# ACTIVITY
From the first line onward, reproduce the records exactly; the final line to include is the one holding "Parent terms: is".

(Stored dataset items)
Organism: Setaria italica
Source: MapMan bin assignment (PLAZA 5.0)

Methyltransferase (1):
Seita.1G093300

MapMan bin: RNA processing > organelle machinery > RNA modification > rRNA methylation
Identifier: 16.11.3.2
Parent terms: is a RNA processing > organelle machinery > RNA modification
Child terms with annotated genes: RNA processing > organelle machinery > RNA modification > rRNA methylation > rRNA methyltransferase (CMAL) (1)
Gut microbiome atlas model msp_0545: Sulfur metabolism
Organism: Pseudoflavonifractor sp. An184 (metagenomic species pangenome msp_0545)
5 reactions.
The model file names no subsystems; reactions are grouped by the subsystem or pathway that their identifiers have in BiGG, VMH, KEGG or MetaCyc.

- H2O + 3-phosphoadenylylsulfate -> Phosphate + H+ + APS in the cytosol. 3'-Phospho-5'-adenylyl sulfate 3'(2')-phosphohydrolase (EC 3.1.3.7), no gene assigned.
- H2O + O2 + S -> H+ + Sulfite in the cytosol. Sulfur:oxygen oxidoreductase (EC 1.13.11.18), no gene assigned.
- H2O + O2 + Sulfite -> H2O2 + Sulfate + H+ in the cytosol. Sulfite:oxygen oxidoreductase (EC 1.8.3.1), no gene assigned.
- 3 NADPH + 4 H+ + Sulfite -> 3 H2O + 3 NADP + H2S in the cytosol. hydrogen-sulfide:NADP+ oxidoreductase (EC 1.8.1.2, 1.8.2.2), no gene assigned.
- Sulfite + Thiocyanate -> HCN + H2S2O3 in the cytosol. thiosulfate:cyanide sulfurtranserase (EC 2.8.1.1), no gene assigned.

# EXERCISE RESPONSE
Organism: Setaria italica
Source: MapMan bin assignment (PLAZA 5.0)

Methyltransferase (1):
Seita.1G093300

MapMan bin: RNA processing > organelle machinery > RNA modification > rRNA methylation
Identifier: 16.11.3.2
Parent terms: is a RNA processing > organelle machinery > RNA modification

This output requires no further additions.